Irish Times Book Club: We Don’t Know What We’re Doing, by Thomas Morris

The bittersweet, funny and emotionally mature debut short story collection by the Welsh-born editor of Stinging Fly magazine is our recommended read for January

Thomas Morris: the stories may not range very far geographically, but Morris manages to display remarkable range for a young man in his cast of characters, proving himself equally at home in a middle-aged woman’s heels or an old man’s slippers.

I read two great debut short story collections last year – Dinosaurs on Other Planets by Danielle McLaughlin, which was last month’s Irish Times Book Club choice; and We Don’t Know What We’re Doing by Thomas Morris, which is this month’s Irish Times Book Club choice.

Just as all of the stories in his friend Colin Barrett’s award-winning debut collection, Young Skins, were set in Glenbeigh, a fictional and godforsaken town in the west of Ireland, so too is there a unity of place in Morris’s collection, all but one of which are set in his native Caerphilly, a sleepy castle town in south Wales.

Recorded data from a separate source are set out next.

Galactose metabolism in Lacticaseibacillus rhamnosus
Subsystem of Lactobacillus rhamnosus strain P4 (Tjmoutinho/Lactobacillus), a genome-scale metabolic model of Lacticaseibacillus rhamnosus. It holds 17 reactions and 37 genes.
The model file names no subsystems; reactions are grouped by the subsystem or pathway that their identifiers have in BiGG, VMH, KEGG or MetaCyc.

reaction | equation | compartment | EC | gene rule | PMID
rxn02173_c: D-Galactonate hydro-lyase | D-Galactonate -> H2O + 2-Dehydro-3-deoxy-D-galactonate | cytosol | 4.2.1.6 | 47715_._330_._peg_._911 or 47715_._330_._peg_._911 | -
rxn00214_c: UDPglucose 4-epimerase | UDP-glucose <-> UDP-galactose | cytosol | 5.1.3.2 | 47715_._330_._peg_._118 or 47715_._330_._peg_._1285 | -
rxn00358_c: UDP-D-galactopyranose furanomutase | UDP-galactose <-> UDP-D-galacto-1,4-furanose | cytosol | 5.4.99.9 | 47715_._330_._peg_._1698 | -
rxn00355_c: UTP:alpha-D-galactose-1-phosphate uridylyltransferase | UTP + D-Galactose 1-phosphate <-> PPi + UDP-galactose | cytosol | 2.7.7.10 | 47715_._330_._peg_._119 | -
rxn02596_c: a-galactosidase (stachyose) | H2O + Stachyose -> Galactose + Melitose | cytosol | 3.2.1.22 | 47715_._330_._peg_._1023 or 47715_._330_._peg_._1075 or 47715_._330_._peg_._1296 or 47715_._330_._peg_._1498 or 47715_._330_._peg_._1727 or 47715_._330_._peg_._2119 or 47715_._330_._peg_._2164 or 47715_._330_._peg_._2674 or 47715_._330_._peg_._3010 or 47715_._330_._peg_._385 or 47715_._330_._peg_._595 | -
rxn00817_c: melibiose galactohydrolase | H2O + Melibiose <-> D-Glucose + Galactose | cytosol | 3.2.1.22 | 47715_._330_._peg_._1023 or 47715_._330_._peg_._1075 or 47715_._330_._peg_._1296 or 47715_._330_._peg_._1498 or 47715_._330_._peg_._1727 or 47715_._330_._peg_._2119 or 47715_._330_._peg_._2164 or 47715_._330_._peg_._2674 or 47715_._330_._peg_._3010 or 47715_._330_._peg_._385 or 47715_._330_._peg_._595 | -
rxn00808_c: ATP:D-galactose 1-phosphotransferase | ATP + Galactose <-> ADP + H+ + D-Galactose 1-phosphate | cytosol | 2.7.1.6 | 47715_._330_._peg_._117 | -
rxn00818_c: Raffinose galactohydrolase | H2O + Melitose -> Sucrose + Galactose | cytosol | 3.2.1.22 | 47715_._330_._peg_._1023 or 47715_._330_._peg_._1075 or 47715_._330_._peg_._1296 or 47715_._330_._peg_._1498 or 47715_._330_._peg_._1727 or 47715_._330_._peg_._2119 or 47715_._330_._peg_._2164 or 47715_._330_._peg_._2674 or 47715_._330_._peg_._3010 or 47715_._330_._peg_._385 or 47715_._330_._peg_._595 | -
rxn00575_c: sucrose glucohydrolase | H2O + Sucrose -> D-Glucose + D-Fructose | cytosol | 3.2.1.10, 3.2.1.20, 3.2.1.48 | (47715_._330_._peg_._2959 or 47715_._330_._peg_._940) or 47715_._330_._peg_._922 or (47715_._330_._peg_._2070 or 47715_._330_._peg_._2264 or 47715_._330_._peg_._899) | -
rxn02332_c: Lactose 6-phosphate 6-phosphogalactohydrolase | H2O + Lactose-6-phosphate -> beta-D-Glucose + 6-Phospho-D-galactose | cytosol | 3.2.1.85 | 47715_._330_._peg_._114 or 47715_._330_._peg_._2415 | -
rxn02318_c: D-Galactose 6-phosphate ketol-isomerase | 6-Phospho-D-galactose <-> D-Tagatose 6-phosphate | cytosol | 5.3.1.26 | 47715_._330_._peg_._135 or 47715_._330_._peg_._134 | -
rxn02316_c: UTP:D-Tagatose 6-phosphate 1-phosphotransferase | UTP + D-Tagatose 6-phosphate <-> UDP + H+ + D-Tagatose 1,6-biphosphate | cytosol | 2.7.1.11 | 47715_._330_._peg_._1141 | -
rxn02315_c: CTP:D-Tagatose 6-phosphate 1-phosphotransferase | CTP + D-Tagatose 6-phosphate <-> H+ + CDP + D-Tagatose 1,6-biphosphate | cytosol | 2.7.1.11 | 47715_._330_._peg_._1141 | -
rxn02314_c: ATP:D-tagatose-6-phosphate 1-phosphotransferase | ATP + D-Tagatose 6-phosphate <-> ADP + H+ + D-Tagatose 1,6-biphosphate | cytosol | 2.7.1.11, 2.7.1.144, 2.7.1.56 | ((47715_._330_._peg_._132 or 47715_._330_._peg_._1682 or 47715_._330_._peg_._2388) and 47715_._330_._peg_._789) or 47715_._330_._peg_._804 or 47715_._330_._peg_._1141 or 47715_._330_._peg_._117 | -
rxn02317_c: ITP:D-Tagatose 6-phosphate 1-phosphotransferase | ITP + D-Tagatose 6-phosphate <-> H+ + IDP + D-Tagatose 1,6-biphosphate | cytosol | 2.7.1.11 | 47715_._330_._peg_._1141 | -
rxn00787_c: D-tagatose 1,6-bisphosphate D-glyceraldehyde-3-phosphate-lyase (glycerone-phosphate-forming) | D-Tagatose 1,6-biphosphate <-> Glycerone-phosphate + Glyceraldehyde3-phosphate | cytosol | 4.1.2.40 | 47715_._330_._peg_._133 or 47715_._330_._peg_._1916 or 47715_._330_._peg_._2939 or 47715_._330_._peg_._2944 | -
rxn03838_c: rxn03838 | H2O + Manninotriose -> Galactose + Melibiose | cytosol | 3.2.1.22 | 47715_._330_._peg_._1023 or 47715_._330_._peg_._1075 or 47715_._330_._peg_._1296 or 47715_._330_._peg_._1498 or 47715_._330_._peg_._1727 or 47715_._330_._peg_._2119 or 47715_._330_._peg_._2164 or 47715_._330_._peg_._2674 or 47715_._330_._peg_._3010 or 47715_._330_._peg_._385 or 47715_._330_._peg_._595 | -
blankName (saracardoso/Metabolic_Models): Ascorbate and aldarate metabolism
Organism: Homo sapiens
11 reactions and 8 genes.

1. MAR06393
   hydroxide + monodehydroascorbate => dehydroascorbic acid + H2O  (cytosol)
   Evidence: PMID 11160563 Closed in the default model.

2. MAR06394, EC 1.8.5.-
   ascorbate + lipoic acid <=> dehydroascorbic acid + dihydrolipoate  (cytosol)
   Evidence: PMID 11160563
   MetaNetX MNXR103756

3. MAR06396
   dehydroascorbic acid + H+ + NADPH => ascorbate + NADP+  (cytosol)
   Genes: GLRX2 or GLRX
   MetaNetX MNXR97152

4. MAR08619
   ascorbate + 2 H+ + 2 O2- => dehydroascorbic acid + 2 H2O2  (cytosol)
   MetaNetX MNXR96044 Closed in the default model.

5. MAR08620
   dehydroascorbic acid + 2 GSH => ascorbate + GSSG  (cytosol)
   KEGG R01108; MetaNetX MNXR100442 Closed in the default model.

6. MAR08621
   dehydroascorbic acid + H2O => 2,3-diketo-L-gulonate  (cytosol)
   KEGG R04785; MetaNetX MNXR97151 Closed in the default model.

7. MAR08624
   2,3-diketo-L-gulonate + H2O2 => 2 H+ + oxalate + threonate  (cytosol)
   MetaNetX MNXR97691 Closed in the default model.

8. MAR08345
   D-glucurono-6,3-lactone + H2O => glucuronate + H+  (endoplasmic reticulum)
   MetaNetX MNXR105169 Closed in the default model.

9. MAR08346
   H2O + L-gulono-1,4-lactone => H+ + L-gulonate  (endoplasmic reticulum)
   Genes: RGN
   Rhea 42519, 42516; KEGG R02933; MetaNetX MNXR100250 Closed in the default model.

10. MAR08348
   D-glucurono-6,3-lactone + H+ + NADPH => L-gulono-1,4-lactone + NADP+  (cytosol)
   MetaNetX MNXR100269 Closed in the default model.

11. MAR08349, EC 1.2.1.3
   D-glucurono-6,3-lactone + 2 H2O + NAD+ => D-glucarate + 3 H+ + NADH  (cytosol)
   Genes: ALDH3A2 or ALDH2 or ALDH1B1 or ALDH9A1 or ALDH7A1
   KEGG R02957; MetaNetX MNXR100148, MNXR95753 Closed in the default model.

Genes: GLRX2, GLRX, RGN, ALDH3A2, ALDH2, ALDH1B1, ALDH9A1, ALDH7A1
1074. _EX_Charged_LYS_tRNAs_ex_Meis
   Charged_LYS_tRNAs [extracellular] <=> L-Lysine-tRNA (Lys) [cytosol]

1075. _EX_Elongation_tRNAMet_ex_Meis
   Elongation_tRNAMet [extracellular] <=> TRNA(Met) [cytosol]

1076. _EX_Charged_MET_tRNAs_ex_Meis
   Charged_MET_tRNAs [extracellular] <=> L-Methionyl-tRNA (Met) [cytosol]

1077. _EX_PHE_tRNAs_ex_Meis
   PHE_tRNAs [extracellular] <=> TRNA(Phe) [cytosol]

1078. _EX_Charged_PHE_tRNAs_ex_Meis
   Charged_PHE_tRNAs [extracellular] <=> L-Phenylalanyl-tRNA(Phe) [cytosol]

1079. _EX_PRO_tRNAs_ex_Meis
   PRO_tRNAs [extracellular] <=> TRNA(Pro) [cytosol]

1080. _EX_Charged_PRO_tRNAs_ex_Meis
   Charged_PRO_tRNAs [extracellular] <=> L-Prolyl-tRNA(Pro) [cytosol]

1081. _EX_SER_tRNAs_ex_Meis
   SER_tRNAs [extracellular] <=> TRNA(Ser) [cytosol]

1082. _EX_Charged_SER_tRNAs_ex_Meis
   Charged_SER_tRNAs [extracellular] <=> L-Seryl-tRNA(Ser) [cytosol]

1083. _EX_THR_tRNAs_ex_Meis
   THR_tRNAs [extracellular] <=> TRNA(Thr) [cytosol]

1084. _EX_Charged_THR_tRNAs_ex_Meis
   Charged_THR_tRNAs [extracellular] <=> L-Threonyl-tRNA(Thr) [cytosol]
[Further reactions]
* L-Homocysteine => L-Methionine. 5-Methyltetrahydrofolate + L-Homocysteine <=> Tetrahydrofolate + L-Methionine (R00946, EC 2.1.1.13). Catalysed by 5-methyltetrahydrofolate--homocysteine methyltransferase: NMSP_0410, mtbC (NMSP_0411).
* L-Threonine => 2-Oxobutanoate. L-Threonine <=> 2-Oxobutanoate + Ammonia (R00996, EC 4.3.1.19). Catalysed by threonine dehydratase: NMSP_0811.
* L-Methionine => S-Adenosyl-L-methionine. Orthophosphate + Diphosphate + S-Adenosyl-L-methionine <=> ATP + L-Methionine + H2O (R00177, EC 2.5.1.6). Catalysed by S-adenosylmethionine synthetase: NMSP_0089.
* D-Fructose 1,6-bisphosphate <=> D-Glyceraldehyde 3-phosphate. D-Fructose 1,6-bisphosphate <=> Glycerone phosphate + D-Glyceraldehyde 3-phosphate (R01068, EC 4.1.2.13). Catalysed by fructose 1,6-bisphosphate aldolase/phosphatase: NMSP_0597; fructose-bisphosphate aldolase / 2-amino-3,7-dideoxy-D-threo-hept-6-ulosonate synthase: aroA'_2 (NMSP_1118).
* Prephenate => Phenylpyruvate. Prephenate <=> Phenylpyruvate + H2O + CO2 (R01373, EC 4.2.1.51). Catalysed by prephenate dehydratase: pheA (NMSP_0192).
* Phenylpyruvate => L-Phenylalanine. L-Phenylalanine + 2-Oxoglutarate <=> Phenylpyruvate + L-Glutamate (R00694, EC 2.6.1.1, 2.6.1.9). Catalysed by aspartate aminotransferase: aspC_2 (NMSP_0837), NMSP_1125; histidinol-phosphate aminotransferase: dapL.
* Prephenate => 3-(4-Hydroxyphenyl)pyruvate. Prephenate + NAD+ <=> 3-(4-Hydroxyphenyl)pyruvate + CO2 + NADH + H+ (R01728, EC 1.3.1.12). Catalysed by prephenate dehydrogenase: NMSP_1126.
* 3-(4-Hydroxyphenyl)pyruvate => L-Tyrosine. L-Tyrosine + 2-Oxoglutarate <=> 3-(4-Hydroxyphenyl)pyruvate + L-Glutamate (R00734, EC 2.6.1.1, 2.6.1.9). Catalysed by aspartate aminotransferase: aspC_2, NMSP_1125; histidinol-phosphate aminotransferase: dapL.
* L-Arogenate => L-Phenylalanine. L-Arogenate <=> L-Phenylalanine + H2O + CO2 (R00691, EC 4.2.1.51). Catalysed by prephenate dehydratase: pheA.
* O-Acetyl-L-serine + Hydrogen sulfide => L-Cysteine. O-Acetyl-L-serine + Hydrogen sulfide <=> L-Cysteine + Acetate (R00897, EC 2.5.1.47). Catalysed by cysteine synthase: NMSP_0242.
* D-Ribose 5-phosphate => 5-Phospho-alpha-D-ribose 1-diphosphate. ATP + D-Ribose 5-phosphate <=> AMP + 5-Phospho-alpha-D-ribose 1-diphosphate (R01049, EC 2.7.6.1). Catalysed by ribose-phosphate pyrophosphokinase: prs (NMSP_1691).
* 3-Methyl-2-oxobutanoic acid => alpha-Isopropylmalate. alpha-Isopropylmalate + CoA <=> Acetyl-CoA + 3-Methyl-2-oxobutanoic acid + H2O (R01213, EC 2.3.3.13). Catalysed by 2-isopropylmalate synthase: leuA_2 (NMSP_0547).
* alpha-Isopropylmalate => (2R,3S)-3-Isopropylmalate. (2R,3S)-3-Isopropylmalate <=> alpha-Isopropylmalate (R10170, EC 4.2.1.33). Catalysed by 3-isopropylmalate/(R)-2-methylmalate dehydratase large subunit: hacA_2, leuC; 3-isopropylmalate/(R)-2-methylmalate dehydratase small subunit: leuD_1, leuD_2.
* (2R,3S)-3-Isopropylmalate => 4-Methyl-2-oxopentanoate. (2R,3S)-3-Isopropylmalate + NAD+ <=> 4-Methyl-2-oxopentanoate + CO2 + NADH + H+ (R10052, EC 1.1.1.85). Catalysed by 3-isopropylmalate dehydrogenase: leuB.
* L-Aspartate <=> Oxaloacetate. L-Aspartate + 2-Oxoglutarate <=> Oxaloacetate + L-Glutamate (R00355, EC 2.6.1.1). Catalysed by aspartate aminotransferase: aspC_2, NMSP_1125.
* L-Aspartate => L-Asparagine. ATP + L-Aspartate + L-Glutamine + H2O <=> AMP + Diphosphate + L-Asparagine + L-Glutamate (R00578, EC 6.3.5.4). Catalysed by asparagine synthase (glutamine-hydrolysing): NMSP_0123, NMSP_0294, NMSP_0931.
* L-Glutamate => L-Glutamine. ATP + L-Glutamate + Ammonia <=> ADP + Orthophosphate + L-Glutamine (R00253, EC 6.3.1.2). Catalysed by glutamine synthetase: glnA_1 (NMSP_1688), glnA_2 (NMSP_1706).
* Glycine <=> L-Serine. 5,10-Methylenetetrahydrofolate + Glycine + H2O <=> Tetrahydrofolate + L-Serine (R00945, EC 2.1.2.1). Catalysed by glycine hydroxymethyltransferase: glyA (NMSP_1709).
* L-Serine => Pyruvate. L-Serine <=> Pyruvate + Ammonia (R00220, EC 4.3.1.19). Catalysed by threonine dehydratase: NMSP_0811.
* 2-Oxoglutarate <=> L-Glutamate. L-Alanine + 2-Oxoglutarate <=> Pyruvate + L-Glutamate (R00258, EC 2.6.1.2). Catalysed by alanine-synthesizing transaminase: NMSP_1531.
* O-Phospho-L-serine => L-Cysteine. O-Phospho-L-serine + Hydrogen sulfide <=> L-Cysteine + Orthophosphate (R07274, EC 2.5.1.47). Catalysed by cysteine synthase: NMSP_0242.
* L-Histidinol => L-Histidine. L-Histidinol + 2 NAD+ + H2O <=> L-Histidine + 2 NADH + 2 H+ (R01158, EC 1.1.1.23). Catalysed by histidinol dehydrogenase: NMSP_0202.
* L-Leucine <=> 4-Methyl-2-oxopentanoate. L-Leucine + 2-Oxoglutarate <=> 4-Methyl-2-oxopentanoate + L-Glutamate (R01090, EC 2.6.1.42). Catalysed by branched-chain amino acid aminotransferase: NMSP_1462, NMSP_1516.
Pathway: Polycyclic aromatic hydrocarbon degradation - Cupriavidus sp. EM10
KEGG pathway cupe00624
Organism: Cupriavidus sp. EM10 (Prokaryotes > Bacteria > Betaproteobacteria > Cupriavidus)
Only part of this genome's gene assignments is listed here.
Class: Metabolism > Xenobiotics biodegradation and metabolism

Reactions
3,4-Dihydroxybenzoate => 3-Carboxy-cis,cis-muconate. 3,4-Dihydroxybenzoate + Oxygen <=> 3-Carboxy-cis,cis-muconate (R01631, EC 1.13.11.3). Catalysed by protocatechuate 3,4-dioxygenase, alpha subunit: pcaG (KLP38_20025); protocatechuate 3,4-dioxygenase, beta subunit: pcaH (KLP38_20030).
One subsystem of 644 (emmaatlls/git_repository_emma), a genome-scale metabolic model of an organism or community that the file does not name: 4 reactions and 4 genes.
The model file names no subsystems; reactions are grouped by the subsystem or pathway that their identifiers have in BiGG, VMH, KEGG or MetaCyc.

reaction | equation | compartment | EC | gene rule | PMID
Choline dehydrogenase | Choline + Nicotinamide adenine dinucleotide -> Betaine aldehyde + H+ + Nicotinamide adenine dinucleotide - reduced | cytosol | 1.1.1.1 | JMCDPC_00717 or JMCDPC_00987 | -
D amino acid oxidase | D-Alanine + H2O + O2 -> Hydrogen peroxide + Ammonium + Pyruvate | cytosol | 1.4.3.19, 1.4.3.3 | JMCDPC_03977 | -
G glutamyltransferase | L-Alanine + Reduced glutathione -> Cys Gly + 5 L Glutamyl L alanine | cytosol | 2.3.2.2 | JMCDPC_04876 | -
NH4OH dissociation | H+ + Ammonium hydroxide <-> H2O + Ammonium | cytosol | - | - | -

Subsystem: Other Amino Acid Metabolism
YT_bin_42_pep (JianfengLiu1/Biohydrogen_GEMs_iMeta): Oxidative Phosphorylation
Organism: an organism or community that the file does not name
13 reactions and 11 genes.
The model file names no subsystems; reactions are grouped by the subsystem or pathway that their identifiers have in BiGG, VMH, KEGG or MetaCyc.

1. ATP synthase (four protons for one ATP) (periplasm), EC 3.6.3.14
   ADP [cytosol] + 4 H+ [periplasm] + Phosphate [cytosol] <=> ATP [cytosol] + H2O [cytosol] + 3 H+ [cytosol]
   Genes: YT_bin_42_GM000344 or (YT_bin_42_GM000344 and YT_bin_42_GM000351)

2. Calcium transport via ABC system, EC 3.6.3.8
   ATP [cytosol] + Calcium [extracellular space] + H2O [cytosol] => ADP [cytosol] + Calcium [cytosol] + H+ [cytosol] + Phosphate [cytosol]
   Genes: YT_bin_42_GM001457

3. NAD transhydrogenase, EC 1.6.1.1, 1.6.1.2, 1.6.1.3
   NAD+ + NADPH => NADH + NADP+  (cytosol)
   Genes: YT_bin_42_GM000761

4. Nitrite Reductase (NADH), EC 1.7.1.15, 1.7.1.4
   5 H+ + 3 NADH + Nitrite => 2 H2O + 3 NAD+ + Ammonium  (cytosol)
   Genes: YT_bin_42_GM000759

5. Polyphosphate kinase
   ATP + Phosphate => ADP + Diphosphate  (cytosol)
   Genes: YT_bin_42_GM001490

6. Polyphosphate kinase
   ATP + Diphosphate => ADP + Inorganic triphosphate  (cytosol)
   Genes: YT_bin_42_GM001490

7. Tetrathionate Dehydrogenase Demethylmenaquinol 8 periplasm
   2-Demethylmenaquinol 8 [cytosol] + Tetrathionate [periplasm] => 2-Demethylmenaquinone 8 [cytosol] + 2 H+ [periplasm] + 2 Thiosulfate [periplasm]

8. Thiosulfate Dehydrogenase ubiquinone 8  periplasm
   2 H+ [periplasm] + Ubiquinol-8 [cytosol] + Thiosulfate [periplasm] => Hydrogen sulfide [periplasm] + 2 H+ [cytosol] + Ubiquinone-8 [cytosol] + Sulfite [periplasm]

9. NAD(P) transhydrogenase (periplasm), EC 1.6.1.1
   2 H+ [periplasm] + NADH [cytosol] + NADP+ [cytosol] => 2 H+ [cytosol] + NAD+ [cytosol] + NADPH [cytosol]
   Genes: YT_bin_42_GM000761

10. Thioredoxin reductase (NADPH), EC 1.6.4.5, 1.8.1.9
   H+ + NADPH + Oxidized thioredoxin => NADP+ + Reduced thioredoxin  (cytosol)
   Genes: YT_bin_42_GM000500 or YT_bin_42_GM000868 or YT_bin_42_GM001160 or YT_bin_42_GM001667 or (YT_bin_42_GM000868 and YT_bin_42_GM001667)

11. NADPH Quinone Reductase (Menaquinone-8)
   H+ + Menaquinone 8 + NADPH => Menaquinol 8 + NADP+  (cytosol)
   Genes: YT_bin_42_GM000563

12. Quinol monooxygenase (menaquinol 8)
   Menaquinol 8 + 2 O2 => 2 H+ + Menaquinone 8 + 2 Superoxide anion  (cytosol)

13. NADH dehydrogenase (menaquinone-8 & 3 protons) (periplasm), EC 1.6.5.3
   4 H+ [cytosol] + Menaquinone 8 [cytosol] + NADH [cytosol] => 3 H+ [periplasm] + Menaquinol 8 [cytosol] + NAD+ [cytosol]

Genes: YT_bin_42_GM000344, YT_bin_42_GM000351, YT_bin_42_GM001457, YT_bin_42_GM000563, YT_bin_42_GM000761, YT_bin_42_GM000759, YT_bin_42_GM001490, YT_bin_42_GM000500, YT_bin_42_GM000868, YT_bin_42_GM001160, YT_bin_42_GM001667
  Protein C-terminal S-farnesyl-L-cysteine <=> Protein C-terminal S-farnesyl-L-cysteine methyl ester. S-Adenosyl-L-methionine + Protein C-terminal S-farnesyl-L-cysteine <=> S-Adenosyl-L-homocysteine + Protein C-terminal S-farnesyl-L-cysteine methyl ester (R04496, EC 2.1.1.100). Catalysed by protein-S-isoprenylcysteine O-methyltransferase: 117606666.
  Farnesylcysteine <=> 2-trans,6-trans-Farnesal. Farnesylcysteine + Oxygen + H2O <=> 2-trans,6-trans-Farnesal + L-Cysteine + Hydrogen peroxide (R09562, EC 1.8.3.5, 1.8.3.6). Catalysed by prenylcysteine oxidase / farnesylcysteine lyase: 117605728.
  Acyl-carrier protein + Malonyl-CoA <=> Malonyl-[acyl-carrier protein]. Malonyl-CoA + Acyl-carrier protein <=> CoA + Malonyl-[acyl-carrier protein] (R01626, EC 2.3.1.39). Catalysed by [acyl-carrier-protein] S-malonyltransferase: 117604698.
  Acetyl-CoA + Oxaloacetate <=> Citrate. ATP + Citrate + CoA <=> ADP + Orthophosphate + Acetyl-CoA + Oxaloacetate (R00352, EC 2.3.3.8). Catalysed by ATP citrate (pro-S)-lyase: 117604575.
  Acetyl-CoA <=> Malonyl-CoA. ATP + Acetyl-CoA + HCO3- <=> ADP + Orthophosphate + Malonyl-CoA (R00742, EC 6.4.1.2). Catalysed by acetyl-CoA carboxylase / biotin carboxylase 1: 117607174.
  Acetaldehyde <=> Acetate. Acetaldehyde + NAD+ + H2O <=> Acetate + NADH + H+ (R00710, EC 1.2.1.3). Catalysed by aldehyde dehydrogenase (NAD+): 117605024; aldehyde dehydrogenase family 7 member A1: 117608369.
  Acetate <=> Acetyl-CoA. ATP + Acetate + CoA <=> AMP + Diphosphate + Acetyl-CoA (R00235, EC 6.2.1.1). Catalysed by acetyl-CoA synthetase: 117610643.
  Propanoyl-CoA + Acetyl-CoA <=> 2-Methylacetoacetyl-CoA. Propanoyl-CoA + Acetyl-CoA <=> CoA + 2-Methylacetoacetyl-CoA (R00927, EC 2.3.1.16). Catalysed by acetyl-CoA acyltransferase 2: 117608491; acetyl-CoA acyltransferase: 117601784.
  trans-Cinnamate <=> Cinnamoyl-CoA. ATP + trans-Cinnamate + CoA <=> AMP + Diphosphate + Cinnamoyl-CoA (R02255, EC 6.2.1.12). Catalysed by 4-coumarate--CoA ligase: 117603155.
  Acetaldehyde <=> Acetate. Acetaldehyde + NADP+ + H2O <=> Acetate + NADPH + H+ (R00711, EC 1.2.1.5). Catalysed by aldehyde dehydrogenase (NAD(P)+): 117601100.
  Very-long-chain acyl-CoA + Malonyl-CoA <=> Very-long-chain 3-oxoacyl-CoA. Very-long-chain acyl-CoA + Malonyl-CoA <=> Very-long-chain 3-oxoacyl-CoA + CO2 + CoA (R10825, EC 2.3.1.199). Catalysed by elongation of very long chain fatty acids protein 6: 117606445; elongation of very long chain fatty acids protein 1: 117607244, 117607245, 117607246, 117607940; elongation of very long chain fatty acids protein 4: 117611605; elongation of very long chain fatty acids protein 7: 117609194, 117609197.
  Malonyl-CoA <=> Dodecanoyl-[acyl-carrier protein]. Malonyl-CoA + Acetyl-CoA <=> Dodecanoyl-[acyl-carrier protein] (R11671). Catalysed by [acyl-carrier-protein] S-malonyltransferase: 117604698.
  4-Hydroxybenzoate + all-trans-Nonaprenyl diphosphate <=> 3-Nonaprenyl-4-hydroxybenzoate. all-trans-Nonaprenyl diphosphate + 4-Hydroxybenzoate <=> Diphosphate + 3-Nonaprenyl-4-hydroxybenzoate (R07273, EC 2.5.1.39). Catalysed by 4-hydroxybenzoate polyprenyltransferase: 117610075.
  L-Aspartate <=> Oxaloacetate. L-Aspartate + 2-Oxoglutarate <=> Oxaloacetate + L-Glutamate (R00355, EC 2.6.1.1). Catalysed by aspartate aminotransferase, cytoplasmic: 117610465; aspartate aminotransferase, mitochondrial: 117605162.
  Pyruvate <=> Acetyl-CoA. Pyruvate + CoA + NAD+ <=> Acetyl-CoA + CO2 + NADH + H+ (R00209, EC 1.2.1.104). Catalysed by pyruvate dehydrogenase E1 component subunit alpha: 117609253; pyruvate dehydrogenase E1 component subunit beta: 117602430, 117608342; dihydrolipoyl dehydrogenase: 117607286; pyruvate dehydrogenase E2 component (dihydrolipoyllysine-residue acetyltransferase): 117602197, 117610390.
  Oxaloacetate <=> Phosphoenolpyruvate. GTP + Oxaloacetate <=> GDP + Phosphoenolpyruvate + CO2 (R00431, EC 4.1.1.32). Catalysed by phosphoenolpyruvate carboxykinase (GTP): 117608081.
  Oxaloacetate <=> Phosphoenolpyruvate. ITP + Oxaloacetate <=> IDP + Phosphoenolpyruvate + CO2 (R00726, EC 4.1.1.32). Catalysed by phosphoenolpyruvate carboxykinase (GTP): 117608081.
  Caffeate <=> Caffeoyl-CoA. ATP + Caffeate + CoA <=> AMP + Diphosphate + Caffeoyl-CoA (R01943, EC 6.2.1.12). Catalysed by 4-coumarate--CoA ligase: 117603155.
  Ferulate <=> Feruloyl-CoA. ATP + Ferulate + CoA <=> AMP + Diphosphate + Feruloyl-CoA (R02194, EC 6.2.1.12). Catalysed by 4-coumarate--CoA ligase: 117603155.
  Sinapyl alcohol <=> Syringyl lignin (R03919, EC 1.11.1.7). Catalysed by peroxidase: 117601829; peroxiredoxin 6: 117607223.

The exception, all the boys, is really just Caerphilly on tour, a stag weekend in Dublin. This exceptional tragicomic story, told in the future tense, will be published here tomorrow as the last of our 12 Days of Stories series.

The stories may not range very far geographically, but Morris manages to display remarkable range for a young man in his cast of characters, proving himself equally at home in a middle-aged woman’s heels or an old man’s slippers. And the last story in the collection, Nos Da, is a great feat of imagination, as successful as it is ambitious.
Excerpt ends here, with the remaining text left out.